• [PROBLEM TO SOLVE]: If a line in the records below holds the string "Succinyl", count it; give only the total.

Extracted records:
════════

One subsystem of SGB_010 (petemeng/metagenomics-best-practices), a genome-scale metabolic model of an organism or community that the file does not name: 22 reactions and 2 genes.

1. Succinyl-CoA:acetyl-CoA C-acyltransferase, EC 2.3.1.16, 2.3.1.9
   CoA + 3-Oxoadipyl-CoA => Acetyl-CoA + Succinyl-CoA  (cytosol)
   Genes: SGB_010__k141_19177_167
   KEGG R00829; MetaNetX MNXR94967

2. acetyl-CoA:propanoyl-CoA 2-C-acetyltransferase, EC 2.3.1.16, 2.3.1.9
   Acetyl-CoA + Propionyl-CoA <=> CoA + 2-Methylacetoacetyl-CoA  (cytosol)
   Genes: SGB_010__k141_19177_167
   KEGG R00927; MetaNetX MNXR95195

3. butanoyl-CoA:acetyl-CoA C-butanoyltransferase, EC 2.3.1.9
   Acetyl-CoA + Butyryl-CoA <=> CoA + 3-Oxohexanoyl-CoA  (cytosol)
   Genes: SGB_010__k141_19177_167
   KEGG R01177; MetaNetX MNXR95196

4. Octanoyl-CoA:acetyl-CoA C-acyltransferase, EC 2.3.1.16, 2.3.1.9
   Acetyl-CoA + Octanoyl-CoA <=> CoA + 3-Oxodecanoyl-CoA  (cytosol)
   Genes: SGB_010__k141_19177_167
   KEGG R03778; MetaNetX MNXR95198

5. myristoyl-CoA:acetylCoA C-myristoyltransferase, EC 2.3.1.16, 2.3.1.9
   Acetyl-CoA + Myristoyl-CoA <=> CoA + 3-Oxopalmitoyl-CoA  (cytosol)
   Genes: SGB_010__k141_19177_167
   KEGG R03991; MetaNetX MNXR95203

6. Decanoyl-CoA:acetyl-CoA C-acyltransferase, EC 2.3.1.16, 2.3.1.9
   Acetyl-CoA + Decanoyl-CoA <=> CoA + 3-Oxododecanoyl-CoA  (cytosol)
   Genes: SGB_010__k141_19177_167
   KEGG R04742; MetaNetX MNXR95200

7. Hexanoyl-CoA:acetyl-CoA C-acyltransferase, EC 2.3.1.16, 2.3.1.9
   Acetyl-CoA + Hexanoyl-CoA <=> CoA + 3-Oxooctanoyl-CoA  (cytosol)
   Genes: SGB_010__k141_19177_167
   KEGG R04747; MetaNetX MNXR109092

8. rxn03796, EC 2.3.1.16, 2.3.1.9
   CoA + Benzoyl acetyl-CoA <=> H+ + Acetyl-CoA + Benzoyl-CoA  (cytosol)
   Genes: SGB_010__k141_19177_167
   KEGG R05506; MetaNetX MNXR109642

9. Acyl-CoA:acetyl-CoA C-acyltransferase, EC 2.3.1.16, 2.3.1.9
   Acetyl-CoA + Acyl-CoA <=> CoA + 3-Oxoacyl-CoA  (cytosol)
   Genes: SGB_010__k141_19177_167
   KEGG R00391; MetaNetX MNXR100928

10. Lauroyl-CoA:acetyl-CoA C-acyltransferase, EC 2.3.1.16, 2.3.1.9
   Acetyl-CoA + Lauroyl-CoA <=> CoA + 3-Oxotetradecanoyl-CoA  (cytosol)
   Genes: SGB_010__k141_19177_167
   KEGG R03858; MetaNetX MNXR95201

11. rxn07681, EC 2.3.1.16, 2.3.1.9
   Acetyl-CoA + OPC6-CoA <=> CoA + 3-Oxo-OPC8-CoA  (cytosol)
   Genes: SGB_010__k141_19177_167
   KEGG R07891; MetaNetX MNXR111474

12. rxn07685, EC 2.3.1.16, 2.3.1.9
   Acetyl-CoA + OPC4-CoA <=> CoA + 3-Oxo-OPC6-CoA  (cytosol)
   Genes: SGB_010__k141_19177_167
   KEGG R07895; MetaNetX MNXR111478

13. rxn07689, EC 2.3.1.16, 2.3.1.9
   Acetyl-CoA + (+)-7-Isojasmonic acid CoA <=> CoA + 3-Oxo-OPC4-CoA  (cytosol)
   Genes: SGB_010__k141_19177_167
   KEGG R07899; MetaNetX MNXR111482

14. rxn07727, EC 2.3.1.16, 2.3.1.9
   Acetyl-CoA + (4Z,7Z,10Z,13Z,16Z,19Z)-Docosahexaenoyl-CoA <=> CoA + (6Z,9Z,12Z,15Z,18Z,21Z)-3-Oxotetracosahexa-6,9,12,15,18,21-enoyl-CoA  (cytosol)
   Genes: SGB_010__k141_19177_167
   KEGG R07937; MetaNetX MNXR111520

15. rxn07743, EC 2.3.1.16, 2.3.1.9
   Acetyl-CoA + (4Z,7Z,10Z,13Z,16Z)-Docosapentaenoyl-CoA <=> CoA + (6Z,9Z,12Z,15Z,18Z)-3-Oxotetracosapenta-6,9,12,15,18-enoyl-CoA  (cytosol)
   Genes: SGB_010__k141_19177_167
   KEGG R07953; MetaNetX MNXR111536

16. 7-methyl-3-oxo-6-octenoyl-CoA:acetyl-CoA C-acyltransferase, EC 2.3.1.16, 2.3.1.9
   CoA + 7-Methyl-3-oxo-6-octenoyl-CoA <=> Acetyl-CoA + 5-Methylhex-4-enoyl-CoA  (cytosol)
   Genes: SGB_010__k141_19177_167
   KEGG R08091; MetaNetX MNXR111670

17. 3-methylcrotonyl-CoA:acetyl-CoA C-acyltransferase, EC 2.3.1.16, 2.3.1.9
   CoA + 5-Methyl-3-oxo-4-hexenoyl-CoA <=> H+ + Acetyl-CoA + Dimethylacryloyl-CoA  (cytosol)
   Genes: SGB_010__k141_19177_167
   KEGG R08095; MetaNetX MNXR111674

18. L-Leucine:2-oxoglutarate aminotransferase, EC 2.6.1.42
   2-Oxoglutarate + L-Leucine <=> L-Glutamate + 4MOP  (cytosol)
   Genes: SGB_010__k141_30050_81
   KEGG R01090; MetaNetX MNXR96229

19. L-Valine:2-oxoglutarate aminotransferase, EC 2.6.1.42
   2-Oxoglutarate + L-Valine <=> L-Glutamate + 3-Methyl-2-oxobutanoate  (cytosol)
   Genes: SGB_010__k141_30050_81
   KEGG R01214; MetaNetX MNXR96230

20. L-Isoleucine:2-oxoglutarate aminotransferase, EC 2.6.1.42
   2-Oxoglutarate + L-Isoleucine <=> L-Glutamate + 3MOP  (cytosol)
   Genes: SGB_010__k141_30050_81
   KEGG R02199; MetaNetX MNXR96228

21. acetyl-CoA C-acyltransferase, putative / 3-ketoacyl-CoA thiolase, putative, EC 2.3.1.16, 2.3.1.9
   CoA + 3alpha,7alpha-Dihydroxy-5beta-24-oxocholestanoyl-CoA => Propionyl-CoA + Chenodeoxyglycocholoyl-CoA  (cytosol)
   Genes: SGB_010__k141_19177_167

22. 3-ketoacyl-CoA thiolase, EC 2.3.1.16, 2.3.1.9
   CoA + 3-Oxostearoyl-CoA => H+ + Acetyl-CoA + Palmitoyl-CoA  (cytosol)
   Genes: SGB_010__k141_19177_167

Genes: SGB_010__k141_19177_167, SGB_010__k141_30050_81

Subsystem: L-isoleucine degradation I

════════

• [EXPECTED OUTPUT]: 2